Agricoltori e commercianti non si sono mai amati. I primi considerano i secondi fondamentalmente “ladri”, i secondi considerano i primi essenzialmente “contadini”, cioè sempliciotti. Mondi diversi, spesso opposti. Veloci e scaltri gli uni, lenti e fatalisti gli altri. Eppure, come si dice, a volte la fame toglie il lupo dal bosco. Ovvero, la necessità spinge a riflessioni e ad alleanze in precedenza impensabili.
Forse è presto per delineare scenari di solidarietà vera e propria, ma quanto ha detto ieri in conferenza stampa il segretario generale della Confesercenti senese, Walter Fucecchi, analizzando lo stato di profonda crisi in cui versano il commercio e il turismo di una città che rappresenta comunque uno dei fari regionali dell’industria turistica, è un concetto che fa riflettere.
“Mi dicono – ha esordito il dirigente – che produrre il grano non è più conveniente e che a causa di questo le nostre campagne rischiano l’abbandono. Occorre prò capire che esse rappresentano, con il loro paesaggio e i loro prodotti, anche un tassello fondamentale della nostra offerta e di quell’immaginario collettivo che è alla base delle motivazioni di visita dei viaggiatori in terra di Siena. E allora mi chiedo: perchè non aiutare gli agricoltori a continuare a fare gli agricoltori, invece di spingerli a cambiare mestiere e a rubarci il lavoro trasformandosi in operatori del ricettivo?”.
Potrebbe sembrare una banale frecciata (quale indubbiamente è) contro il fenomeno dell’agriturismo, sulla scia delle polemiche anche recentissime che hanno opposto le due categorie sul nodo della cosiddetta “liberalizzazione” dell’ospitalità rurale concesso dalla regione e che, secondo i commercianti, costituisce una sorta di liceità di concorrenza sleale da parte degli agricoltori verso albergatori e ristoratori (la questione è tecnicamente complessa e non vale la pena di addentrarcisi in questa sede). Ma non è solo questo. E’ anche il segno di un’illuminazione, di una resipiscenza, di una cortina che si alza. Insomma del fatto che, finalmente, qualcuno ha capito che il problema del de profundis agricolo – senese, toscano, nazionale – non è un solo agricolo, ma trasversale e collettivo: gli agricoltori toscani sono i “giardinieri” di quel paesaggio, un po’ concreto e un po’ onirico, sul quale e nel quale un’intera industria si appoggia e passeggia. E’ quella del turismo, appunto, ma anche del cinema, del marketing, dell’agroalimentare. Se chiudono bottega loro, gli agricoltori (o se passano a colture e a sistemi di coltivazione esteticamente meno gradevoli), quel “fondale”, che fa da scenario apparentemente immutabile della cosiddetta toscanità (avete presente i nuovi spot della Regione, con Marta Cecchetto che vampeggia su uno sfondo di campagna cartolinesca?), scompare. Con conseguenze spiacevoli per tutta la filiera che, proprio sull’idea di una Toscana pettinata di olivi, vigneti e messi biondeggianti al vento, ci campa almeno da cinquant’anni.

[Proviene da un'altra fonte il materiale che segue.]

MNXR119973: reaction in the MetaNetX namespace

Reaction: GDP-mycosamine (MNXM1100730) + demycosaminyl-nystatin (MNXM148209) = GDP (MNXM1103285) + nystatin A1 (MNXM1368656) + H(+) (MNXM1)
Mass and charge balanced.
Compounds:
- GDP-mycosamine (MNXM1100730; metacycM:CPD-17206), C16H25N6O14P2, charge -1, SMILES C[C@H]1O[C@H](OP(=O)([O-])OP(=O)([O-])OC[C@H]2O[C@@H](N3C=NC4=C3N=C(N)NC4=O)[C@H](O)[C@@H]2O)[C@@H](O)[C@@H]([NH3+])[C@@H]1O
- demycosaminyl-nystatin (MNXM148209; metacycM:CPD-17498), C41H63O14, charge -1, SMILES C[C@@H]1[C@H](O)[C@@H](C)/C=C/C=C/CC/C=C/C=C/C=C/C=C/[C@H](O)C[C@@H]2O[C@](O)(C[C@@H](O)[C@H](O)CC[C@@H](O)C[C@@H](O)C[C@@H](O)CC(=O)O[C@H]1C)C[C@H](O)[C@H]2C(=O)[O-]
- GDP (MNXM1103285; chebi:58189), C10H12N5O11P2, charge -3, SMILES NC1=NC2=C(N=CN2[C@@H]2O[C@H](COP(=O)([O-])OP(=O)([O-])[O-])[C@@H](O)[C@H]2O)C(=O)N1
- nystatin A1 (MNXM1368656; chebi:473992), C47H75NO17, charge 0, SMILES C[C@@H]1[C@H](O)[C@@H](C)/C=C/C=C/CC/C=C/C=C/C=C/C=C/[C@H](O[C@@H]2O[C@H](C)[C@@H](O)[C@H](N)[C@@H]2O)C[C@@H]2O[C@](O)(C[C@@H](O)[C@H](O)CC[C@@H](O)C[C@@H](O)C[C@@H](O)CC(=O)O[C@H]1C)C[C@H](O)[C@H]2C(=O)O
- H(+) (MNXM1; mnx:PROTON), H, charge 1, SMILES [H+]
EC numbers: 2.4.1

The same reaction in each source database:
- MetaCyc RXN-16251: GDP-mycosamine + demycosaminyl-nystatin => nystatin A1 + GDP + H+
- ModelSEED rxn44701: demycosaminyl-nystatin + GDP-mycosamine = GDP + Nystatin A1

L’intuizione di Fucecchi arriva tardi (quando cioè i buoi sono già scappati dalla stalle, per restare nella metafora rurale), ma arriva. Ed è un segnale. Il ragionamento, del resto, anche utilitaristicamente non fa una piega: se gli agricoltori riescono a sopravvivere dignitosamente facendo il loro mestiere, cioè coltivare la terra, non avranno bisogno di andarsi a cercare altri redditi andando ad invadere il campo (appunto) del commercio e del turismo.
Ora che il ripensamento è stato innescato e che, da parte sua, anche un mondo agricolo in profonda crisi ha cominciato (pur tardivamente anch’esso) a sommuoversi, dando vita ai cosiddetti comitati spontanei per la sopravvivenza del settore, non sarebbe ora che da un lato la politica abbandonasse i suoi equilibrismi, prendendo atto di un problema ormai di tutti, e che dall’altro le organizzazioni dei rispettivi settori provassero a trovare vie d’uscita o strategie comuni?